Since the Panama Papers scandal broke, Cameron has come under increasing pressure to force the tax havens linked to the U.K. to open up. This is because British territories are home to more than half of the shell companies created by Mossack Fonseca. The havens have resisted calls for greater transparency, reportedly even refusing to meet with U.K. ministers. Cameron has a perfect opportunity to raise the pressure when he hosts an international anti-corruption summit in London in May.

In the United States, there are also moves to try to collect more information on corporate ownership. Barack Obama, then a senator, supported legislation to deal with the problem in 2008. This bill was stymied due to opposition from the states and powerful lobby groups, including the American Bar Association and the Chamber of Commerce.

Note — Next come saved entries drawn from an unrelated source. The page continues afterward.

EMBL GEMs Geobacter bemidjiensis Bem: Glutamate metabolism
Organism: Geobacter bemidjiensis Bem
3 reactions and 4 genes.
The model file names no subsystems; reactions are grouped by the subsystem or pathway that their identifiers have in BiGG, VMH, KEGG or MetaCyc.

- ATP + L-Glutamate + Ammonium -> ADP + L-Glutamine + H+ + Phosphate in the cytosol. Glutamine synthetase (EC 6.3.1.2), encoded by WP_012531512.1 or WP_012531514.1.
- L-Glutamate + H2O + Nicotinamide adenine dinucleotide -> 2-Oxoglutarate + H+ + Nicotinamide adenine dinucleotide - reduced + Ammonium in the cytosol. Glutamate dehydrogenase  NAD (EC 1.4.1.4), encoded by WP_012531207.1.
- L-Glutamate + H2O + Nicotinamide adenine dinucleotide phosphate <-> 2-Oxoglutarate + H+ + Nicotinamide adenine dinucleotide phosphate - reduced + Ammonium in the cytosol. Glutamate dehydrogenase (NADP) (EC 1.4.1.4), encoded by WP_012528632.1.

A bipartisan bill introduced in February marks another attempt to bring greater transparency to who really owns U.S. companies by ensuring that ownership information is, at the very least, collected and available to law enforcement. Introducing the bill, Rep. Maloney (D-N.Y.) said, “Our legal system should not protect the rights of bad people to do bad things in secret.”

The White House is also reportedly close to issuing a final regulation that would require banks to identify customers hidden behind shell companies. Previous drafts have been weak, but it’s a step in the right direction.

The Panama Papers leak has sparked a global debate about the ability of crooks and others to hide their assets and identities behind anonymous companies. While anger is mounting about the role of tax havens, the U.S. peddles just as much corporate secrecy as the offshore world — if not more. The time has never been better for politicians to take action — both in the tax havens and in major countries such as the United States.

In the photo, activists in Berlin on April 13, 2016, throw fake money into the air while demanding greater transparency.